Media: LNG market drifting toward oversupply
Global LNG markets are facing near-term volatility after the closure of the Strait of Hormuz and disruptions to major supply infrastructure, yet longer-term dynamics increasingly point towards a potential oversupply driven by a surge in global investment, Bloomberg reports.
The conflict involving Iran has pushed benchmark LNG prices higher, though still well below the record levels seen after Russia’s invasion of Ukraine. In March, the Asian benchmark Japan-Korea Marker (JKM) briefly rose to about $30 per million British thermal units, up from under $11 in February.
By comparison, prices in 2022 surged nearly eight-fold to close to $70. Unless peace talks between Washington and Tehran collapse and the Strait of Hormuz remains closed beyond July, prices are expected to ease again.
The immediate shock has been significant, with around 20% of global LNG supply affected by the disruption of the key shipping route, tightening markets in South and Southeast Asia. However, the underlying investment cycle in LNG remains intact.

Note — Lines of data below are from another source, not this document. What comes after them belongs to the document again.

Regulation of PLK1 Activity at G2/M Transition

Organism: Homo sapiens
Source: Reactome R-HSA-2565942

Part of: G2/M Transition

The kinase activity of PLK1 is required for cell cycle progression as PLK1 phosphorylates and regulates a number of cellular proteins during mitosis. Centrosomic AURKA (Aurora A kinase), catalytically activated through AJUBA facilitated autophosphorylation on threonine residue T288 at G2/M transition (Hirota et al. 2003), activates PLK1 on centrosomes by phosphorylating threonine residue T210 of PLK1, critical for PLK1 activity (Jang et al. 2002), in the presence of BORA (Macurek et al. 2008, Seki et al. 2008). Once activated, PLK1 phosphorylates BORA and targets it for ubiquitination mediated degradation by SCF-beta-TrCP ubiquitin ligases. Degradation of BORA is thought to allow PLK1 to interact with other substrates (Seki, Coppinger, Du et al. 2008, Seki et al. 2008).
The interaction of PLK1 with OPTN (optineurin) provides a negative-feedback mechanism for regulation of PLK1 activity. Phosphorylated PLK1 binds and phosphorylates OPTN associated with the Golgi membrane GTPase RAB8, promoting dissociation of OPTN from Golgi and translocation of OPTN to the nucleus. Phosphorylated OPTN facilitates the mitotic phosphorylation of the myosin phosphatase subunit PPP1R12A (MYPT1) and myosin phosphatase activation (Kachaner et al. 2012). The myosin phosphatase complex dephosphorylates threonine residue T210 of PLK1 and inactivates PLK1 (Yamashiro et al. 2008).
References, PMID: 18477460, 13678582, 12207013, 18615013, 18566290, 22365832, 18378770

Steps in order:

Step 1. AJUBA binds centrosome-associated AURKA
AJUBA, a LIM domain-containing protein, binds centrosome-associated AURKA (Aurora A kinase) through interaction of LIM-2 and LIM-3 domains of AJUBA with the N-terminus of AURKA (Hirota et al. 2003).
AJUBA + Centrosome:AURKA -> Centrosome:AURKA:AJUBA
Location: cytosol
Where:
  Centrosome:AURKA = complex of centrosome, AURKA
  centrosome = complex of ALMS1, Cep290, Cep57, SSNA1, NINL, DYNLL1, PCM1, CEP250, NEK2, PRKACA, TUBA1A, TUBB4A, DCTN3, TUBA4A, TUBG1, Cep152, OFD1, TUBB4B, FOP (CEP43), YWHAG, Cep192, Cep78, CDK5RAP2, SFI1, AKAP9, Cep72, CSNK1E, NDE1, CCP110, Cep164, CPAP, Cep76, PCNT, Cep41, DYNC1I2, CSNK1D, SDCCAG8, Cep63, Cep131, NEDD1, Clasp1, CDK1, PLK4, PRKAR2B, ODF2, Cep135, DCTN1-2, CETN2, PLK1, MAPRE1, CKAP5, YWHAE, TUBB, DCTN2, HSP90AA1(2-732), HAUS complex, ACTR1A, DYNC1H1, CNTRL, PPP2R1A, PAFAH1B1, Cep70
  HAUS complex = complex of HAUS5, HAUS6, HAUS1, HAUS3, HAUS8, HAUS2, HAUS4, HAUS7
  Centrosome:AURKA:AJUBA = complex of AJUBA, Centrosome:AURKA
References, PMID: 13678582
Followed by: step 2

Step 2. AJUBA facilitates AURKA autophosphorylation
AURKA (Aurora A kinase) activation through autophosphorylation of threonine T288 is facilitated by AJUBA binding. AJUBA is also phosphorylated by AURKA on an unidentified serine or threonine residue (Hirota et al. 2003).
Centrosome:AURKA:AJUBA + 2 ATP -> p-AJUBA + 2 ADP + Centrosome:p-T288-AURKA
Location: cytosol
Catalyst: Centrosome:AURKA:AJUBA, protein serine/threonine kinase activity (active unit: AURKA) (EC 2.7.11.-)
Where:
  p-AJUBA: with O-phospho-L-serine
  Centrosome:p-T288-AURKA = complex of centrosome, p-T288-AURKA
  p-T288-AURKA: with O-phospho-L-threonine at 288
References, PMID: 13678582
Followed by: step 4

Step 3. CCNB:CDK1 phosphorylates BORA
CDK1 in complex with cyclin B was shown to phosphorylate both human and Drosophila BORA protein, with BORA showing remarkable evolutionary conservation (Hutterer et al. 2006). CCNB1:CDK1 complex was shown to phosphorylate human BORA on an evolutionarily conserved serine residue S252, which provides a docking site for PLK1 (Chan et al. 2008). By liquid chromatography-tandem mass spectrometry (LC-MS/MS) mapping of in vivo and in vitro (using CCNB1:CDK1 complex) CDK1-dependent phosphorylation sites in human BORA during G2 phase in human cells, nine evolutionarily conserved residues were identified, reported at least once in vivo and once in vitro: T15, S27, S41, T52, S112, S252, S274, S278, and S375 (Thomas et al. 2016). The N-terminal fragment of BORA, consisting of the first 225 amino acids, was found to be sufficient to support PLK1 activation, and, of the CDK1-dependent phospho sites, S41 and S112 were found to be particularly important (Thomas et al. 2016). BORA was not detected in the CCNA2 co-immunoprecipitate 4 hours after release of the double thymidine block, but was detected in the CCNB1 co-immunoprecipitate, although both CCNA2:CDK1 and CCNB1:CDK1 are active at the 4 h mark, implicating CCNB1:CDK1 as the main BORA kinase (Thomas et al. 2016). However, BORA was recovered from the cytosolic CCNA2 co-immunoprecipitate at the start of G2 (Silva Cascales et al. 2021) and was shown to be phosphorylated in vitro by CCNA2:CDK2 complex (Silva Cascales et al. 2021, Tavernier et al. 2021). As CDK1 is critical for in vivo cytosolic localization of CCNA2 at the start of G2 phase, and as cytosolic localization of CCNA2 is critical for BORA-mediated PLK1 activation, it is plausible that CCNA:CDK1 complexes perform the initial phosphorylation of BORA, and that CCNB:CDK1 becomes the predominant BORA kinase later in G2 (Silva Cascales et al. 2021). In Xenopus egg extracts, Ccna:Cdk1 mediates phosphorylation of Bora on a conserved residue S110 (corresponds to S112 in human BORA), which promotes Aurka-mediated phosphorylation of Plx1 (Xenopus Plk1 homologue) (Vigneron et al. 2018). In both Xenopus egg extracts (Vigneron et al. 2018) and cycling human cells (Gheghiani et al. 2017, Silva Cascales et al. 2021) activation of CCNA:CDK1 complexes precedes and stimulates the activation of PLK1, which precedes and stimulates the activation of CCNB:CDK1.
BORA + 9 ATP -> 9 ADP + p-7S,2T-BORA
Location: cytosol
Catalyst: CCNB1,CCNB2:p-T161-CDK1, cyclin-dependent protein serine/threonine kinase activity (EC 2.7.11.22)
Where:
  p-7S,2T-BORA: with O-phospho-L-threonine at 15, O-phospho-L-serine at 27, O-phospho-L-serine at 41, O-phospho-L-threonine at 52, O-phospho-L-serine at 112, O-phospho-L-serine at 252, O-phospho-L-serine at 274, O-phospho-L-serine at 278, O-phospho-L-serine at 375
  CCNB1,CCNB2:p-T161-CDK1 = any of CCNB1:p-T161-CDK1, CCNB2:p-T161-CDK1
  CCNB1:p-T161-CDK1 = complex of CCNB1, p-T161-CDK1
  p-T161-CDK1: with O-phospho-L-threonine at 161
  CCNB2:p-T161-CDK1 = complex of CCNB2, p-T161-CDK1
References, PMID: 28591578, 18521620, 27068477, 16890155, 33402344, 33771996, 29870721
Follows, from another pathway: CCNA:CDK1 complex translocates to the cytosol (in Cyclin A/B1/B2 associated events during G2/M transition); Dephosphorylation of cytoplasmic Cyclin B1/B2:phospho-Cdc2 (Thr 14, Tyr 15) complexes by CDC25B (in Cyclin A/B1/B2 associated events during G2/M transition)
Followed by: step 4

Step 4. BORA binds PLK1 and AURKA
BORA is able to interact with both AURKA (Aurora A kinase) and PLK1. Binding of BORA to PLK1 increases the accessibility of PLK1 threonine residue T210 and also brings PLK1 in proximity to AURKA, enabling AURKA to phosphorylate T210 of PLK1 and thereby activate PLK1 (Seki et al. 2008). While BORA is required for mitotic activation of AURKA in Drosophila (Hutterer et al. 2006), it does not significantly activate AURKA in human cells (Seki et al. 2008). AURKA is able to phosphorylate BORA in vitro, but the functional significance of this modification has not been determined (Hutterer et al. 2006).
PLK1 + p-7S,2T-BORA + Centrosome:p-T288-AURKA -> Centrosome:p-T288-AURKA:p-S252-BORA:PLK1
Location: cytosol
Where:
  Centrosome:p-T288-AURKA:p-S252-BORA:PLK1 = complex of p-S252-BORA:PLK1, Centrosome:p-T288-AURKA
  p-S252-BORA:PLK1 = complex of PLK1, p-7S,2T-BORA
References, PMID: 18566290, 16890155
Follows, from another pathway: CCNA:CDK1 phosphorylates BORA (in Cyclin A/B1/B2 associated events during G2/M transition); FOXM1 stimulates PLK1 transcription (in Polo-like kinase mediated events)
Followed by: step 5

Step 5. AURKA phosphorylates PLK1
AURKA (Aurora A kinase) phosphorylates PLK1 on threonine residue T210 that lies in the conserved aurora kinase consensus site (Seki et al. 2008). PLK1 needs to be phosphorylated on T210 to become catalytically active (Jang et al. 2002). BORA, but not other AURKA co-activators, facilitate PLK1 phosphorylation by AURKA (Macurek et al. 2008, Seki et al. 2008).
Centrosome:p-T288-AURKA:p-S252-BORA:PLK1 + ATP -> ADP + p-7S,2T-BORA:p-T210-PLK1 + Centrosome:p-T288-AURKA
Location: cytosol
Catalyst: Centrosome:p-T288-AURKA:p-S252-BORA:PLK1, protein serine/threonine kinase activity (active unit: p-T288-AURKA) (EC 2.7.11.-)
Where:
  p-7S,2T-BORA:p-T210-PLK1 = complex of p-T210-PLK1, p-7S,2T-BORA
  p-T210-PLK1: with O-phospho-L-threonine at 210
References, PMID: 18615013, 12207013, 18566290
Followed by: step 6, step 10

Step 6. PLK1 phosphorylates BORA
PLK1 phosphorylates BORA on serine residue S497 and threonine residue T501 that both lie in the DSGYNT degron recognized by beta-TrCP F-box proteins (Seki et al. 2008).
p-7S,2T-BORA:p-T210-PLK1 + ATP -> p-T210-PLK1 + ADP + p-8S,3T-BORA
Location: cytosol
Catalyst: p-7S,2T-BORA:p-T210-PLK1, protein serine/threonine kinase activity (active unit: p-T210-PLK1) (EC 2.7.11.-)
Where:
  p-8S,3T-BORA: with O-phospho-L-threonine at 15, O-phospho-L-serine at 27, O-phospho-L-serine at 41, O-phospho-L-threonine at 52, O-phospho-L-serine at 112, O-phospho-L-serine at 252, O-phospho-L-serine at 274, O-phospho-L-serine at 278, O-phospho-L-serine at 375, O-phospho-L-serine at 497, O-phospho-L-threonine at 501
References, PMID: 18378770
Followed by: step 7, step 9
Leads on, in another pathway, to: Recruitment of PLK1 to phosphorylated GORASP1 (GRASP65) (in Golgi Cisternae Pericentriolar Stack Reorganization); PLK1 phosphorylates NUDC (in EML4 and NUDC in mitotic spindle formation); Phosphorylation of cohesin by PLK1 at centromeres (in Resolution of Sister Chromatid Cohesion); PLK1 phosphorylates NEK9 (in Activation of NIMA Kinases NEK9, NEK6, NEK7); Phosphorylation of cohesin by PLK1 at chromosomal arms (in Resolution of Sister Chromatid Cohesion)

Step 7. Phosphorylated BORA binds SCF-beta-TrCp1/2
The substrate recognition subunits beta-TrCP (BTRC) and beta-TrCP2 (FBXW11) of SCF-beta-TrPC1 and SCF-beta-TrPC2 ubiquitin ligases, respectively, bind the phosphorylated DSGYNT motif of BORA (Seki et al. 2008).
SCF-beta-TrCp1,2 + p-8S,3T-BORA -> p-8S,3T-BORA:SCF-beta-TrCp1/2
Location: cytosol
Where:
  SCF-beta-TrCp1,2 = any of BTRC:CUL1:SKP1, CUL1:FBXW11:SKP1
  BTRC:CUL1:SKP1 = complex of BTRC, Skp1, Cul1
  CUL1:FBXW11:SKP1 = complex of FBXW11, Skp1, Cul1
  p-8S,3T-BORA:SCF-beta-TrCp1/2 = complex of SCF-beta-TrCp1,2, p-8S,3T-BORA
References, PMID: 18378770
Followed by: step 8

The industry’s capital-intensive nature—typically requiring $20bn to $30bn per liquefaction project—means new supply is only sanctioned when long-term demand is secured, helping balance the market over time.
That logic is now shifting under geopolitical pressure. Having experienced the Hormuz disruption, Asian importers are expected to diversify away from Gulf supply, accelerating investment in alternative export regions. As one industry view put it, “everything outside Hormuz gets built,” signalling a broader construction wave beyond the Persian Gulf.
At the same time, the International Energy Agency says the global pipeline of LNG projects has expanded sharply. “There remains a pipeline of over 700 billion cubic meters of projects globally seeking final investment decision, including around 110 billion in the US that have received regulatory approval,” according to the IEA. With global production currently near 600 billion cubic metres, full build-out would more than double supply.
Whether demand can keep pace is increasingly uncertain. Past LNG supply waves have been absorbed within a few years, led by China and Europe, but future growth may be weaker as buyers reassess exposure after repeated energy shocks. Price-sensitive importers such as India, Bangladesh and Pakistan are likely to accelerate a shift towards alternatives including renewables supported by storage, and coal-based generation and industrial use.
In the near term, LNG prices may remain elevated as importers rebuild inventories and hedge against renewed instability in the Gulf. But the broader trajectory is increasingly pointing towards oversupply later in the decade, as new capacity from the US, Qatar and emerging exporters comes online alongside diversification-driven investment decisions in Asia.
The result is a market caught between short-term geopolitical disruption and a longer-term structural expansion in supply. While timing remains uncertain, the direction of travel suggests LNG could move from tightness to surplus more quickly than expected, reshaping global energy pricing dynamics into the 2030s.